Work request -
Would you return, word for word, the lines of the data below from the line with "AGORA2 Acinetobacter baumannii" through the line with "Erythronate 4-phosphate (4per)", and no others?

=== Materials provided ===

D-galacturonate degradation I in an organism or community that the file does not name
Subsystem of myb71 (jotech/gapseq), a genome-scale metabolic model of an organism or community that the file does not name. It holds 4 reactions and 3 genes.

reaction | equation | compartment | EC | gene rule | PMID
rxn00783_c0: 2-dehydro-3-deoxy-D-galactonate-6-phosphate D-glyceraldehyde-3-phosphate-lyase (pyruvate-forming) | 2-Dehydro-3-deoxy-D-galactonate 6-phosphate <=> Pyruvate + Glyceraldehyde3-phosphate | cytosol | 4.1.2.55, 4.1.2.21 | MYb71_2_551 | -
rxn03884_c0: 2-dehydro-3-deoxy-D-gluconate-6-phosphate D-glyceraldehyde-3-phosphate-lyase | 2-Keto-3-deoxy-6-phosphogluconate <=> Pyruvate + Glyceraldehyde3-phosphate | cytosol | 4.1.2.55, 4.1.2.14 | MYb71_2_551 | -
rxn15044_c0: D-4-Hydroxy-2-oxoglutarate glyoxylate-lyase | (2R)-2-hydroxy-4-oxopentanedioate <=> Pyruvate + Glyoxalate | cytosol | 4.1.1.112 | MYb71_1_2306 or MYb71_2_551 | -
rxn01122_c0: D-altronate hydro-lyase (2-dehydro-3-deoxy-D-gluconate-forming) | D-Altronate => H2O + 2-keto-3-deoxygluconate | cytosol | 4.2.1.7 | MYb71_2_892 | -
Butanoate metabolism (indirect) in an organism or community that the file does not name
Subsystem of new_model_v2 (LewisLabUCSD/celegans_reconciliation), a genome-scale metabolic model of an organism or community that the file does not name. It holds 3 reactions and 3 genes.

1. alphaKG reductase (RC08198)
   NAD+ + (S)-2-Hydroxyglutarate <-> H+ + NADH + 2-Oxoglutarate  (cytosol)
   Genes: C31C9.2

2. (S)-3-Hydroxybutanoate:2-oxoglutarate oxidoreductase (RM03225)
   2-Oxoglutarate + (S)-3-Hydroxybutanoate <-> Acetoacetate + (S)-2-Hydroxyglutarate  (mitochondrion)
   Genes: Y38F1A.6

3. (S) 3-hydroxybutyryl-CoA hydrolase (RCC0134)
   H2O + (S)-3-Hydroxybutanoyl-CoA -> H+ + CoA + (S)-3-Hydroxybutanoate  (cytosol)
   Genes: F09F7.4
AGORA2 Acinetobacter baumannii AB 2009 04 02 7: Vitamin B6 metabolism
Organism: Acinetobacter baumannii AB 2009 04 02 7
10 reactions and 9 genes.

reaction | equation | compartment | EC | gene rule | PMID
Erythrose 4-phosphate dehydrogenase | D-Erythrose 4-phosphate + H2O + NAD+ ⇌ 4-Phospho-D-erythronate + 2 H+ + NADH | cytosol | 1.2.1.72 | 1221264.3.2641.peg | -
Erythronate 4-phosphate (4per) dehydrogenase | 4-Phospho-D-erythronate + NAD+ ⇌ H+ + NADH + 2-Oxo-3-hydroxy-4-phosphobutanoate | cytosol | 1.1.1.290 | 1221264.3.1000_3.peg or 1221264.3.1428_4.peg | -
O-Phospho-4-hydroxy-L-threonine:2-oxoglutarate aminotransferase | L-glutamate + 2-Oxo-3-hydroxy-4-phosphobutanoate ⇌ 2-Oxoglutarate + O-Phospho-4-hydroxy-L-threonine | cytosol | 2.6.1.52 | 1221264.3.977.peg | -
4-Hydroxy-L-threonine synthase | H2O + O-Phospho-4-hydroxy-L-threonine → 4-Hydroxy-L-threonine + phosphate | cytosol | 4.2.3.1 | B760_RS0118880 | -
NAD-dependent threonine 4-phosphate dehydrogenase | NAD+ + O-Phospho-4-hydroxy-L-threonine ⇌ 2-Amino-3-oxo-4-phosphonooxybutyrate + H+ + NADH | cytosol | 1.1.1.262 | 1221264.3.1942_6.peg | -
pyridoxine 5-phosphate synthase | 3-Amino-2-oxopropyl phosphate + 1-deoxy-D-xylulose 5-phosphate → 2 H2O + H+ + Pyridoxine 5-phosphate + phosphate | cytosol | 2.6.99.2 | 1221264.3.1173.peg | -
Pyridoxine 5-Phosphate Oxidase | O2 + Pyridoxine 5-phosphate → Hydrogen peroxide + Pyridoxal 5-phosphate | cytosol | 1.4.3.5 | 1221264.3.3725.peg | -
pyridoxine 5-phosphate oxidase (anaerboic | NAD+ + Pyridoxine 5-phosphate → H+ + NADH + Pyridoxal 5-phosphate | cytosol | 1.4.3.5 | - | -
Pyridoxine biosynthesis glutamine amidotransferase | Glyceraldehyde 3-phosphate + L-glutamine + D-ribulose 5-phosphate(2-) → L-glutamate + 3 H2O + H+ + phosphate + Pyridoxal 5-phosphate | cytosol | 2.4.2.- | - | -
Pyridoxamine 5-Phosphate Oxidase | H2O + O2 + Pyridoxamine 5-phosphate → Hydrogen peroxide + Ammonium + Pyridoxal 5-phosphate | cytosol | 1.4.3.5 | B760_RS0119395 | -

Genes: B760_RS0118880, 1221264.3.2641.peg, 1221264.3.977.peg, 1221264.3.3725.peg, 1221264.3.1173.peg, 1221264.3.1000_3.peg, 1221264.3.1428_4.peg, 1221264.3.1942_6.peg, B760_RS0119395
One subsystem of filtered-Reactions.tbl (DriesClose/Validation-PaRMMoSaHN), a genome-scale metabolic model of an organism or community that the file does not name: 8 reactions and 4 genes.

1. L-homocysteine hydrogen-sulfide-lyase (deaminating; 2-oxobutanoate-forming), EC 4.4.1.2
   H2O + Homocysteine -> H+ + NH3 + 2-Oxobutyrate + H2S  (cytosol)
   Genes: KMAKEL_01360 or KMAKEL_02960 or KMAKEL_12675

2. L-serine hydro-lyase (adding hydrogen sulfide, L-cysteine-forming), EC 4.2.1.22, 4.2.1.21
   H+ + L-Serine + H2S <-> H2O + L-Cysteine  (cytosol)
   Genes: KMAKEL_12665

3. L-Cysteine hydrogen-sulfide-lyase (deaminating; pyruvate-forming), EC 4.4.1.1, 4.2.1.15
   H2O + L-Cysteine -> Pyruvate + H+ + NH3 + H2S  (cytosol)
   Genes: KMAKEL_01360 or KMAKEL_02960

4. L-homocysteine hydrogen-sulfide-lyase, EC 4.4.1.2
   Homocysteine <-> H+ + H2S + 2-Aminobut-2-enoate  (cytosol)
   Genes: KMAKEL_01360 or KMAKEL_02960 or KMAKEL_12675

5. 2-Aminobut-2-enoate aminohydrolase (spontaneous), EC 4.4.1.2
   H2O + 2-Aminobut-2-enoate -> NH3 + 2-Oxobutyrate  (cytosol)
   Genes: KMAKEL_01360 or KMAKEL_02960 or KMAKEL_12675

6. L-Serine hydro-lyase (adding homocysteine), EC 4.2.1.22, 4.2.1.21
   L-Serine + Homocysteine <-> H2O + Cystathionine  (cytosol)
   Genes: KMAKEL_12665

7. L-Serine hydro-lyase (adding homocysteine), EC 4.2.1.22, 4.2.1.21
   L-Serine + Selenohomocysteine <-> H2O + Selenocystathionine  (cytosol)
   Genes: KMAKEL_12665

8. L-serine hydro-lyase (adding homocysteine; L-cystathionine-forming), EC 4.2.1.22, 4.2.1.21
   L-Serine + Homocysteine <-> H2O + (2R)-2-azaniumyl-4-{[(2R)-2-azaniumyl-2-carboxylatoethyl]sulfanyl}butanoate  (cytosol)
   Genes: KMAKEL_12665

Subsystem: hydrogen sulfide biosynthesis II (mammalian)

===

Result of this exercise -
AGORA2 Acinetobacter baumannii AB 2009 04 02 7: Vitamin B6 metabolism
Organism: Acinetobacter baumannii AB 2009 04 02 7
10 reactions and 9 genes.

reaction | equation | compartment | EC | gene rule | PMID
Erythrose 4-phosphate dehydrogenase | D-Erythrose 4-phosphate + H2O + NAD+ ⇌ 4-Phospho-D-erythronate + 2 H+ + NADH | cytosol | 1.2.1.72 | 1221264.3.2641.peg | -
Erythronate 4-phosphate (4per) dehydrogenase | 4-Phospho-D-erythronate + NAD+ ⇌ H+ + NADH + 2-Oxo-3-hydroxy-4-phosphobutanoate | cytosol | 1.1.1.290 | 1221264.3.1000_3.peg or 1221264.3.1428_4.peg | -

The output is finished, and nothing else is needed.